**EXERCISE DIRECTIONS:** Once every line containing "myristoyl" has been counted, report the total for the data and nothing else.

(Records from a collection)
4. MAR02151, EC 2.3.1.85, 2.3.1.39
   [ACP] + malonyl-CoA -> CoA + malonyl-[ACP]  (cytosol)
   Genes: MCAT or FASN
   Evidence: PMID 11750882, 12882974, 4452359, 6137188, 7567999, 7834997, 8962082

5. 3-Oxoacyl-Acp Synthase, Mitochondrial Polyunsaturated Fatty Acid Biosynthesis, EC 2.3.1.85
   H+ + hexadecanoyl-[ACP] + malonyl-[ACP] -> [ACP] + CO2 + 3-Oxostearoyl-ACP  (cytosol)
   Genes: OXSM
   Evidence: PMID 11750882, 4452359, 6137188, 7567999, 7834997, 8962082

6. Fatty Acid Synthase Polyunsaturated Fatty Acid Biosynthesis, EC 2.3.1.85
   H+ + NADPH + 3-Oxostearoyl-ACP -> NADP+ + 3-Hydroxystearoyl-ACP  (cytosol)
   Genes: FASN
   Evidence: PMID 11750882, 4452359, 6137188, 7567999, 7834997, 8962082

7. Fatty Acid Synthase Polyunsaturated Fatty Acid Biosynthesis, EC 2.3.1.85
   3-Hydroxystearoyl-ACP -> H2O + (2E)-Octadecenoyl-ACP  (cytosol)
   Genes: FASN
   Evidence: PMID 7567999

8. Fatty Acid Synthase Polyunsaturated Fatty Acid Biosynthesis, EC 2.3.1.85
   H+ + NADPH + (2E)-Octadecenoyl-ACP -> NADP+ + Stearoyl-ACP  (cytosol)
   Genes: FASN
   Evidence: PMID 7567999

9. Oleoyl-Acp Hydrolase, EC 2.3.1.85
   H2O + Stearoyl-ACP -> [ACP] + H+ + stearate  (cytosol)
   Genes: OLAH
   Evidence: PMID 7567999

10. MAR02177, EC 3.1.2.14, 2.3.1.85
   H2O + tetradecanoyl-[ACP] -> [ACP] + H+ + myristic acid  (cytosol)
   Genes: OLAH or FASN

11. MAR02182, EC 3.1.2.14, 2.3.1.85
   H2O + hexadecanoyl-[ACP] -> [ACP] + H+ + palmitate  (cytosol)
   Genes: OLAH or FASN
   Evidence: PMID 7567999

12. Fas180, EC 2.7.1.91
   3 H+ + malonyl-CoA + 2 NADPH + palmitate -> CO2 + CoA + H2O + 2 NADP+ + stearate  (cytosol)
   Evidence: PMID 22041191 Closed in the default model.

13. MAR02248, EC 3.1.2.14, 2.3.1.85
   H2O + tridecanoyl-[ACP] -> [ACP] + H+ + tridecylic acid  (cytosol)
   Genes: OLAH or FASN

14. MAR02253, EC 3.1.2.14, 2.3.1.85
   H2O + pentadecanoyl-[ACP] -> [ACP] + H+ + pentadecylic acid  (cytosol)
   Genes: OLAH or FASN

15. MAR02258, EC 3.1.2.14, 2.3.1.85
   H2O + heptadecanoyl-[ACP] -> [ACP] + H+ + margaric acid  (cytosol)
   Genes: OLAH or FASN

16. Fatty Acyl Coenzyme A Desaturase (N-C18:2CoA -> N-C18:3CoA), EC 1.14.19.1
   H+ + linolenoyl-CoA + NADH + O2 -> (6Z,9Z,12Z,15Z)-octadecatetraenoyl-CoA + 2 H2O + NAD+  (cytosol)
   Genes: FADS2 Closed in the default model.

17. Fatty-Acyl Coenzyme A Elongation (N-C20:4CoA), EC 2.3.1.86
   (6Z,9Z,12Z,15Z)-octadecatetraenoyl-CoA + 5 H+ + malonyl-CoA + 4 NADPH + O2 -> (8Z,11Z,14Z,17Z)-eicosatetraenoyl-CoA + CO2 + CoA + 3 H2O + 4 NADP+  (cytosol)
   Genes: ELOVL5 or ELOVL4 or ELOVL6 or ELOVL2
   Evidence: PMID 11138005, 15189125 Closed in the default model.

18. Fatty Acyl Coenzyme A Desaturase (N-C20:4CoA -> N-C20:5CoA), EC 1.14.19.1
   (8Z,11Z,14Z,17Z)-eicosatetraenoyl-CoA + H+ + NADH + O2 -> (5Z,8Z,11Z,14Z,17Z)-eicosapentaenoyl-CoA + 2 H2O + NAD+  (cytosol)
   Genes: FADS1 Closed in the default model.

19. Fatty-Acyl Coenzyme A Elongation (N-C20:5CoA), EC 2.3.1.86
   (5Z,8Z,11Z,14Z,17Z)-eicosapentaenoyl-CoA + 5 H+ + malonyl-CoA + 4 NADPH + O2 -> (7Z,10Z,13Z,16Z,19Z)-docosapentaenoyl-CoA + CO2 + CoA + 3 H2O + 4 NADP+  (cytosol)
   Genes: ELOVL5 or ELOVL4 or ELOVL6 or ELOVL2
   Evidence: PMID 11138005, 15189125 Closed in the default model.

20. Fatty Acyl Coenzyme A Desaturase (N-C18:2CoA -> N-C18:3CoA), EC 1.14.99.25
   H+ + linoleoyl-CoA + NADH + O2 -> gamma-linolenoyl-CoA + 2 H2O + NAD+  (cytosol)
   Genes: FADS2 or FADS1 Closed in the default model.

21. Fatty-Acyl Coenzyme A Elongation (N-C18:3CoA), EC 2.3.1.86
   gamma-linolenoyl-CoA + 5 H+ + malonyl-CoA + 4 NADPH + O2 -> CO2 + CoA + dihomo-gamma-linolenoyl-CoA + 3 H2O + 4 NADP+  (cytosol)
   Genes: ELOVL5 or ELOVL4 or ELOVL6 or ELOVL2
   Evidence: PMID 11138005, 15189125 Closed in the default model.

22. Fatty Acyl Coenzyme A Desaturase (N-C20:3CoA -> N-C20:4CoA), EC 1.14.19.1
   dihomo-gamma-linolenoyl-CoA + H+ + NADH + O2 -> arachidonyl-CoA + 2 H2O + NAD+  (cytosol)
   Genes: FADS1 Closed in the default model.

23. Fatty-Acyl Coenzyme A Elongation (N-C20:4CoA), EC 2.3.1.86
   arachidonyl-CoA + 5 H+ + malonyl-CoA + 4 NADPH + O2 -> (7Z,10Z,13Z,16Z)-docosatetraenoyl-CoA + CO2 + CoA + 3 H2O + 4 NADP+  (cytosol)
   Genes: ELOVL5 or ELOVL4 or ELOVL6 or ELOVL2
   Evidence: PMID 11138005, 15189125 Closed in the default model.

24. Fatty Acyl Coenzyme A Desaturase (N-C22:4CoA -> N-C22:5CoA), EC 1.14.19.1
   H+ + NADH + O2 + (7Z,10Z,13Z,16Z)-docosatetraenoyl-CoA -> (4Z,7Z,10Z,13Z,16Z)-docosapentaenoyl-CoA + 2 H2O + NAD+  (peroxisome) Closed in the default model.

25. Fatty Acyl Coenzyme A Desaturase (N-C22:5CoA -> N-C22:6CoA), EC 1.14.19.1
   H+ + NADH + O2 + (7Z,10Z,13Z,16Z,19Z)-docosapentaenoyl-CoA -> (4Z,7Z,10Z,13Z,16Z,19Z)-docosahexaenoyl-CoA + 2 H2O + NAD+  (peroxisome)

26. Fatty Acyl Coenzyme A Synthase (N-C8:0CoA), Lumped Reaction, EC 2.3.1.86
   acetyl-CoA + 9 H+ + 3 malonyl-CoA + 6 NADPH -> 3 CO2 + 3 CoA + 3 H2O + 6 NADP+ + octanoyl-CoA  (cytosol)
   Genes: FASN
   Evidence: PMID 11756679, 15507492, 2669958

27. Fatty Acyl Coenzyme A Synthase (N-C10:0CoA), EC 2.3.1.86
   3 H+ + malonyl-CoA + 2 NADPH + octanoyl-CoA -> CO2 + CoA + decanoyl-CoA + H2O + 2 NADP+  (cytosol)
   Evidence: PMID 11756679, 15507492, 2669958 Closed in the default model.

28. Fatty-Acyl Coenzyme A Synthase (N-C12:0CoA), EC 2.3.1.86
   decanoyl-CoA + 3 H+ + malonyl-CoA + 2 NADPH -> CO2 + CoA + H2O + lauroyl-CoA + 2 NADP+  (cytosol)
   Evidence: PMID 11756679, 15507492 Closed in the default model.

29. Fatty-Acyl Coenzyme A Synthase (N-C14:0CoA), EC 2.3.1.86
   3 H+ + lauroyl-CoA + malonyl-CoA + 2 NADPH -> CO2 + CoA + H2O + myristoyl-CoA + 2 NADP+  (cytosol)
   Evidence: PMID 11756679, 15507492, 2669958 Closed in the default model.

30. Fatty-Acyl Coenzyme A Synthase (N-C16:0CoA), EC 2.3.1.86
   3 H+ + malonyl-CoA + myristoyl-CoA + 2 NADPH -> CO2 + CoA + H2O + 2 NADP+ + palmitoyl-CoA  (cytosol)
   Evidence: PMID 11756679, 15507492, 2669958 Closed in the default model.

31. Palmitoyl Coenzyme A Desaturase (N-C16:0CoA -> N-C16:1CoA), EC 1.14.19.1
   H+ + NADH + O2 + palmitoyl-CoA -> 2 H2O + NAD+ + palmitoleoyl-CoA  (cytosol)
   Genes: SCD
   Evidence: PMID 14967823 Closed in the default model.

32. RE3241C, EC 2.3.1.16
   H+ + malonyl-CoA + palmitoleoyl-CoA -> CO2 + CoA + 3-Oxo-Cis-9-Octadecenoyl Coenzyme A  (cytosol)
   Genes: ELOVL5 or ELOVL4 or ELOVL6 or ELOVL2
   Evidence: PMID 10970790 Closed in the default model.

33. RE3242C, EC 2.3.1.16
   H+ + NADPH + 3-Oxo-Cis-9-Octadecenoyl Coenzyme A -> NADP+ + 3(S)-Hydroxy-Cis-9-Octadecenoyl Coenzyme A  (cytosol)
   Evidence: PMID 10970790 Closed in the default model.

34. RE3243C, EC 4.2.1.17
   3(S)-Hydroxy-Cis-9-Octadecenoyl Coenzyme A -> H2O + Trans,Cis-2,9-Octadecadienoyl Coenzyme A  (cytosol)
   Evidence: PMID 10970790, 11567032, 2114179 Closed in the default model.

35. RE3244C, EC 5.1.99.4
   H+ + NADPH + Trans,Cis-2,9-Octadecadienoyl Coenzyme A -> NADP+ + oleoyl-CoA  (cytosol)
   Evidence: PMID 10970790 Closed in the default model.

36. Fatty Acyl Coenzyme A Desaturase (N-C18:1CoA -> N-C18:2CoA), EC 1.14.99.25
   H+ + NADH + O2 + oleoyl-CoA -> (6Z,9Z)-octadecadienoyl-CoA + 2 H2O + NAD+  (cytosol)
   Genes: FADS2 Closed in the default model.

37. Fatty-Acyl Coenzyme A Synthase (N-C18:0CoA), EC 2.3.1.86
   3 H+ + malonyl-CoA + 2 NADPH + palmitoyl-CoA -> CO2 + CoA + H2O + 2 NADP+ + stearoyl-CoA  (cytosol)
   Evidence: PMID 11756679, 15507492, 2669958 Closed in the default model.

38. Stearoyl Coenzyme A Desaturase (N-C18:0CoA -> N-C18:1CoA), EC 1.14.19.1
   H+ + NADH + O2 + stearoyl-CoA -> 2 H2O + NAD+ + oleoyl-CoA  (cytosol)
   Genes: SCD
   Evidence: PMID 14967823 Closed in the default model.

39. Stearoyl Coenzyme A Desaturase (N-C18:0CoA -> N-C18:1CoA), EC 1.14.19.1
   H+ + NADH + O2 + stearoyl-CoA -> 2 H2O + NAD+ + 11-Octadecenoyl Coenzyme A  (cytosol)
   Genes: SCD
   Evidence: PMID 14967823 Closed in the default model.

40. Fatty Acyl Coenzyme A Desaturase (N-C18:1CoA -> N-C18:2CoA), EC 1.14.19.1
   H+ + NADH + O2 + 11-Octadecenoyl Coenzyme A -> (6Z,9Z)-octadecadienoyl-CoA + 2 H2O + NAD+  (cytosol)
   Genes: FADS2 Closed in the default model.

41. Stearoyl Coenzyme A Desaturase (N-C18:0CoA -> N-C18:1CoA), EC 1.14.19.1
   H+ + NADH + O2 + stearoyl-CoA -> (2E)-octadecenoyl-CoA + 2 H2O + NAD+  (cytosol)
   Genes: SCD
   Evidence: PMID 14967823 Closed in the default model.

**YOUR SOLUTION:** 2